── Records to use
One subsystem of iML1515_04132017 (SBRG/iML1515_GP), a genome-scale metabolic model of Escherichia coli str. K-12 substr. MG1655: 8 reactions and 10 genes.

- Diphosphate + H2O -> 2 Phosphate + H+ in the cytosol. inorganic diphosphatase (EC 3.6.1.1), encoded by umpG [b2744] or ppx [b2502] or ppa [b4226].
- Isocitrate -> Succinate + Glyoxylate in the cytosol. Isocitrate lyase (EC 4.1.3.1), encoded by aceA [b4015].
- H2O + Glyoxylate + Acetyl-CoA -> L-Malate + H+ + Coenzyme A in the cytosol. malate synthase (EC 2.3.3.9), encoded by aceB [b4014] or glcB [b2976].
- L-Malate + Nicotinamide adenine dinucleotide -> Pyruvate + CO2 + Nicotinamide adenine dinucleotide - reduced in the cytosol. malic enzyme (NAD) (EC 1.1.1.38, 1.1.1.39), encoded by maeA [b1479].
- L-Malate + Nicotinamide adenine dinucleotide phosphate -> Pyruvate + CO2 + Nicotinamide adenine dinucleotide phosphate - reduced in the cytosol. malic enzyme (NADP) (EC 1.1.1.40), encoded by maeB [b2463].
- Inorganic triphosphate + H2O -> Diphosphate + Phosphate + H+ in the cytosol. inorganic triphosphatase (EC 3.6.1.25), encoded by ppx [b2502] or umpG [b2744].
- Oxaloacetate + ATP -> Phosphoenolpyruvate + CO2 + ADP in the cytosol. phosphoenolpyruvate carboxykinase (EC 4.1.1.49), encoded by pck [b3403].
- H2O + Phosphoenolpyruvate + CO2 -> Phosphate + H+ + Oxaloacetate in the cytosol. phosphoenolpyruvate carboxylase (EC 4.1.1.31), encoded by ppc [b3956].

Subsystem: Anaplerotic Reactions
1263756.3 (emmamglass/PATHGENN): Exchange and demand reactions
Organism: Mycoplasmoides pneumoniae 54089
50 reactions.

Boundary reactions, extracellular, both ways: L-Glutamate; Cl-; HYXN; Uracil; L-Leucine; K+; BIOT; Folate; L-Cysteine; L-Proline; Mn2+; Pyridoxol; L-Serine; Nicotinamide; L-Tryptophan; L-Threonine; Fe2+; L-Lysine; Riboflavin; L-Valine; L-Histidine; Co2+; L-Methionine; PAN; Phosphate; Thyminose; L-Alanine; L-Isoleucine; L-Tyrosine; Na+; Mg; Ca2+; L-Arginine; L-Asparagine; L-Aspartate; L-Glutamine; Glycine; L-Phenylalanine; D-Glucose.

Boundary reactions, cytosol, leaves the system: Biomass.

Boundary reactions, cytosol, both ways: Sulfate; Formate; (3E)-2-oxohex-3-enedioate; Oxalate; CO2; Nitrate; Lumichrome; Adenine; Pimelate; Acetate.
One carbon pool by folate in Caldisphaera lagunensis (strain DSM 15908 / JCM 11604 / IC-154)
Subsystem of Path2Models BMID000000142133, a genome-scale metabolic model of Caldisphaera lagunensis (strain DSM 15908 / JCM 11604 / IC-154). It holds 6 reactions and 5 genes.
The model assigns no subsystems; reactions are grouped by the KEGG pathway of their KEGG reaction. Arrows are two-way because the pipeline did not curate directions.

reaction | equation | compartment | EC | gene rule | PMID
5,10-methylenetetrahydrofolate,NADPH:dUMP C-methyltransferase | H(+) + (6R)-5,10-methylenetetrahydrofolate + dUMP + NADPH <=> dTMP + NADP(+) + (6S)-5,6,7,8-tetrahydrofolate | intracellular | 2.1.1.148 | thyX [Calag_0404] | -
5,10-Methylenetetrahydrofolate:glycine hydroxymethyltransferase | (6R)-5,10-methylenetetrahydrofolate + H2O + glycine <=> L-serine + (6S)-5,6,7,8-tetrahydrofolate | intracellular | 2.1.2.1 | glyA [Calag_1193] or gcvT [Calag_1559] | -
S-aminomethyldihydrolipoylprotein:(6S)-tetrahydrofolate aminomethyltransferase (ammonia-forming) | NH4(+) + dihydrolipoylprotein + (6R)-5,10-methylenetetrahydrofolate <=> (6S)-5,6,7,8-tetrahydrofolate + S(8)-aminomethyldihydrolipoylprotein | intracellular | 2.1.2.10 | gcvT [Calag_1559] or glyA [Calag_1193] | -
5-Methyltetrahydrofolate:L-homocysteine S-methyltransferase | L-methionine zwitterion + (6S)-5,6,7,8-tetrahydrofolate <=> homocysteine zwitterion + 5-methyltetrahydrofolate(2-) | intracellular | 2.1.1.13, 2.1.1.14 | CALAG_RS06140 [Calag_1256] or CALAG_RS06145 [Calag_1257] | -
5,10-Methylenetetrahydrofolate:D-alanine 2-hydroxymethyltransferase | D-alanine zwitterion + (6R)-5,10-methylenetetrahydrofolate + H2O <=> 2-methylserine zwitterion + (6S)-5,6,7,8-tetrahydrofolate | intracellular | 2.1.2.7 | glyA [Calag_1193] or gcvT [Calag_1559] | -
S-Aminomethyldihydrolipoylprotein:(6S)-tetrahydrofolate aminomethyltransferase (ammonia-forming) | H2O + (6R)-5,10-methenyltetrahydrofolate <=> H(+) + 5-Formyltetrahydrofolate | intracellular | 2.1.2.10 | gcvT [Calag_1559] | -

Genes: thyX, glyA, gcvT, CALAG_RS06140, CALAG_RS06145
Reaction sequence 1:
(1) Oxaloacetate + Propanoyl-CoA <=> 2-Methylcitrate. 2-Methylcitrate + CoA <=> Propanoyl-CoA + Oxaloacetate + H2O (R00931, EC 2.3.3.5). Catalysed by 2-methylcitrate synthase: Maqu_1665.
(2) 2-Methylcitrate <=> 2-Methyl-trans-aconitate. 2-Methylcitrate <=> 2-Methyl-trans-aconitate + H2O (R11263, EC 4.2.1.117). Catalysed by 2-methylcitrate dehydratase (2-methyl-trans-aconitate forming): Maqu_1664.
(3) 2-Methyl-trans-aconitate <=> (Z)-But-2-ene-1,2,3-tricarboxylate (R11264, EC 5.3.3.-). Catalysed by 2-methylaconitate isomerase: Maqu_1663.
  Alternative to steps 2-3: 2-Methylcitrate <=> (Z)-But-2-ene-1,2,3-tricarboxylate. 2-Methylcitrate <=> (Z)-But-2-ene-1,2,3-tricarboxylate + H2O (R04424, EC 4.2.1.79). Catalysed by 2-methylcitrate dehydratase: Maqu_1662.
(4) (Z)-But-2-ene-1,2,3-tricarboxylate <=> (2S,3R)-3-Hydroxybutane-1,2,3-tricarboxylate. (2S,3R)-3-Hydroxybutane-1,2,3-tricarboxylate <=> (Z)-But-2-ene-1,2,3-tricarboxylate + H2O (R04425, EC 4.2.1.99). Catalysed by aconitate hydratase 2 / 2-methylisocitrate dehydratase: Maqu_1859; aconitate hydratase A / 2-methylisocitrate dehydratase: Maqu_3674.
(5) (2S,3R)-3-Hydroxybutane-1,2,3-tricarboxylate <=> Succinate. (2S,3R)-3-Hydroxybutane-1,2,3-tricarboxylate <=> Pyruvate + Succinate (R00409, EC 4.1.3.30). Catalysed by isocitrate/methylisocitrate lyase: Maqu_3465; methylisocitrate lyase: Maqu_1666.
(6) Succinate <=> Fumarate. Quinone + Succinate <=> Hydroquinone + Fumarate (R02164, EC 1.3.5.1). Catalysed by succinate dehydrogenase flavoprotein subunit: Maqu_1152; succinate dehydrogenase iron-sulfur subunit: Maqu_1153; succinate dehydrogenase cytochrome b subunit: Maqu_1150; succinate dehydrogenase membrane anchor subunit: Maqu_1151.
(7) Fumarate <=> (S)-Malate. (S)-Malate <=> Fumarate + H2O (R01082, EC 4.2.1.2). Catalysed by fumarate hydratase, class I: Maqu_2035; fumarate hydratase, class II: Maqu_3405.
(8) (S)-Malate <=> Oxaloacetate. (S)-Malate + Quinone <=> Oxaloacetate + Hydroquinone (R00361, EC 1.1.5.4). Catalysed by malate dehydrogenase (quinone): Maqu_0370, Maqu_1383, Maqu_3398.

Reaction sequence 2:
(1) L-Aspartate <=> 4-Phospho-L-aspartate. ATP + L-Aspartate <=> ADP + 4-Phospho-L-aspartate (R00480, EC 2.7.2.4). Catalysed by aspartate kinase: Maqu_0149, Maqu_0966.
(2) 4-Phospho-L-aspartate <=> L-Aspartate 4-semialdehyde. L-Aspartate 4-semialdehyde + Orthophosphate + NADP+ <=> 4-Phospho-L-aspartate + NADPH + H+ (R02291, EC 1.2.1.11). Catalysed by aspartate-semialdehyde dehydrogenase: Maqu_1562.
(3) L-Aspartate 4-semialdehyde <=> L-2,4-Diaminobutanoate. L-Glutamate + L-Aspartate 4-semialdehyde <=> 2-Oxoglutarate + L-2,4-Diaminobutanoate (R06977, EC 2.6.1.76). Catalysed by diaminobutyrate-2-oxoglutarate transaminase: Maqu_0148.
(4) L-2,4-Diaminobutanoate <=> N(gamma)-Acetyldiaminobutyrate. L-2,4-Diaminobutanoate + Acetyl-CoA <=> N(gamma)-Acetyldiaminobutyrate + CoA (R06978, EC 2.3.1.178). Catalysed by L-2,4-diaminobutyric acid acetyltransferase: Maqu_0147.
(5) N(gamma)-Acetyldiaminobutyrate <=> Ectoine. N(gamma)-Acetyldiaminobutyrate <=> H2O + Ectoine (R06979, EC 4.2.1.108). Catalysed by L-ectoine synthase: Maqu_0079, Maqu_0444, Maqu_0616.

Reaction sequence 3:
(1) D-Fructose 6-phosphate + D-Glyceraldehyde 3-phosphate <=> D-Erythrose 4-phosphate + D-Xylulose 5-phosphate (R01067, EC 2.2.1.1). Catalysed by transketolase: Maqu_3040.
(2) D-Erythrose 4-phosphate + D-Fructose 6-phosphate <=> Sedoheptulose 7-phosphate + D-Glyceraldehyde 3-phosphate. Sedoheptulose 7-phosphate + D-Glyceraldehyde 3-phosphate <=> D-Erythrose 4-phosphate + D-Fructose 6-phosphate (R08575, EC 2.2.1.2). Catalysed by transaldolase: Maqu_1919.
(3) Sedoheptulose 7-phosphate + D-Glyceraldehyde 3-phosphate <=> D-Ribose 5-phosphate + D-Xylulose 5-phosphate (R01641, EC 2.2.1.1). Catalysed by transketolase: Maqu_3040.
(4) D-Xylulose 5-phosphate <=> D-Ribulose 5-phosphate. D-Ribulose 5-phosphate <=> D-Xylulose 5-phosphate (R01529, EC 5.1.3.1). Catalysed by ribulose-phosphate 3-epimerase: Maqu_3515.
(5) D-Ribulose 5-phosphate <=> D-Ribose 5-phosphate. D-Ribose 5-phosphate <=> D-Ribulose 5-phosphate (R01056, EC 5.3.1.6). Catalysed by ribose 5-phosphate isomerase A: Maqu_3437.

Reaction sequence 4:
(1) Nitrate <=> Nitrite. Nitrite + Acceptor + H2O <=> Nitrate + Reduced acceptor (R00798, EC 1.7.99.-). Catalysed by nitrate reductase / nitrite oxidoreductase, alpha subunit: Maqu_3086; nitrate reductase / nitrite oxidoreductase, beta subunit: Maqu_3085; assimilatory nitrate reductase catalytic subunit: Maqu_0178; nitrate reductase gamma subunit: Maqu_3083.
(2) Nitrite <=> Nitric oxide. Nitric oxide + H2O + Ferricytochrome c <=> Nitrite + Ferrocytochrome c + H+ (R00783, EC 1.7.2.1). Catalysed by nitrite reductase (NO-forming) / hydroxylamine reductase: Maqu_3125. Alternatively: Nitric oxide + H2O + Oxidized azurin <=> Nitrite + Reduced azurin + H+ (R00785, EC 1.7.2.1). Catalysed by nitrite reductase (NO-forming) / hydroxylamine reductase: Maqu_3125.
(3) Nitric oxide <=> Nitrous oxide. 2 Nitric oxide + 2 Ferrocytochrome c + 2 H+ <=> Nitrous oxide + 2 Ferricytochrome c + H2O (R00294, EC 1.7.2.5). Catalysed by nitric oxide reductase subunit C: Maqu_3114; nitric oxide reductase subunit B: Maqu_3115.
(4) Nitrous oxide <=> Nitrogen. Nitrogen + 2 Ferricytochrome c + H2O <=> Nitrous oxide + 2 Ferrocytochrome c + 2 H+ (R02804, EC 1.7.2.4). Catalysed by nitrous-oxide reductase: Maqu_3078.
────
• What is expected:
When you come to the line containing "Boundary reactions, extracellular, both", give it and stop; before that, repeat each line of the material exactly from the first one.

• Finished exercise:
One subsystem of iML1515_04132017 (SBRG/iML1515_GP), a genome-scale metabolic model of Escherichia coli str. K-12 substr. MG1655: 8 reactions and 10 genes.

- Diphosphate + H2O -> 2 Phosphate + H+ in the cytosol. inorganic diphosphatase (EC 3.6.1.1), encoded by umpG [b2744] or ppx [b2502] or ppa [b4226].
- Isocitrate -> Succinate + Glyoxylate in the cytosol. Isocitrate lyase (EC 4.1.3.1), encoded by aceA [b4015].
- H2O + Glyoxylate + Acetyl-CoA -> L-Malate + H+ + Coenzyme A in the cytosol. malate synthase (EC 2.3.3.9), encoded by aceB [b4014] or glcB [b2976].
- L-Malate + Nicotinamide adenine dinucleotide -> Pyruvate + CO2 + Nicotinamide adenine dinucleotide - reduced in the cytosol. malic enzyme (NAD) (EC 1.1.1.38, 1.1.1.39), encoded by maeA [b1479].
- L-Malate + Nicotinamide adenine dinucleotide phosphate -> Pyruvate + CO2 + Nicotinamide adenine dinucleotide phosphate - reduced in the cytosol. malic enzyme (NADP) (EC 1.1.1.40), encoded by maeB [b2463].
- Inorganic triphosphate + H2O -> Diphosphate + Phosphate + H+ in the cytosol. inorganic triphosphatase (EC 3.6.1.25), encoded by ppx [b2502] or umpG [b2744].
- Oxaloacetate + ATP -> Phosphoenolpyruvate + CO2 + ADP in the cytosol. phosphoenolpyruvate carboxykinase (EC 4.1.1.49), encoded by pck [b3403].
- H2O + Phosphoenolpyruvate + CO2 -> Phosphate + H+ + Oxaloacetate in the cytosol. phosphoenolpyruvate carboxylase (EC 4.1.1.31), encoded by ppc [b3956].

Subsystem: Anaplerotic Reactions
1263756.3 (emmamglass/PATHGENN): Exchange and demand reactions
Organism: Mycoplasmoides pneumoniae 54089
50 reactions.

Boundary reactions, extracellular, both ways: L-Glutamate; Cl-; HYXN; Uracil; L-Leucine; K+; BIOT; Folate; L-Cysteine; L-Proline; Mn2+; Pyridoxol; L-Serine; Nicotinamide; L-Tryptophan; L-Threonine; Fe2+; L-Lysine; Riboflavin; L-Valine; L-Histidine; Co2+; L-Methionine; PAN; Phosphate; Thyminose; L-Alanine; L-Isoleucine; L-Tyrosine; Na+; Mg; Ca2+; L-Arginine; L-Asparagine; L-Aspartate; L-Glutamine; Glycine; L-Phenylalanine; D-Glucose.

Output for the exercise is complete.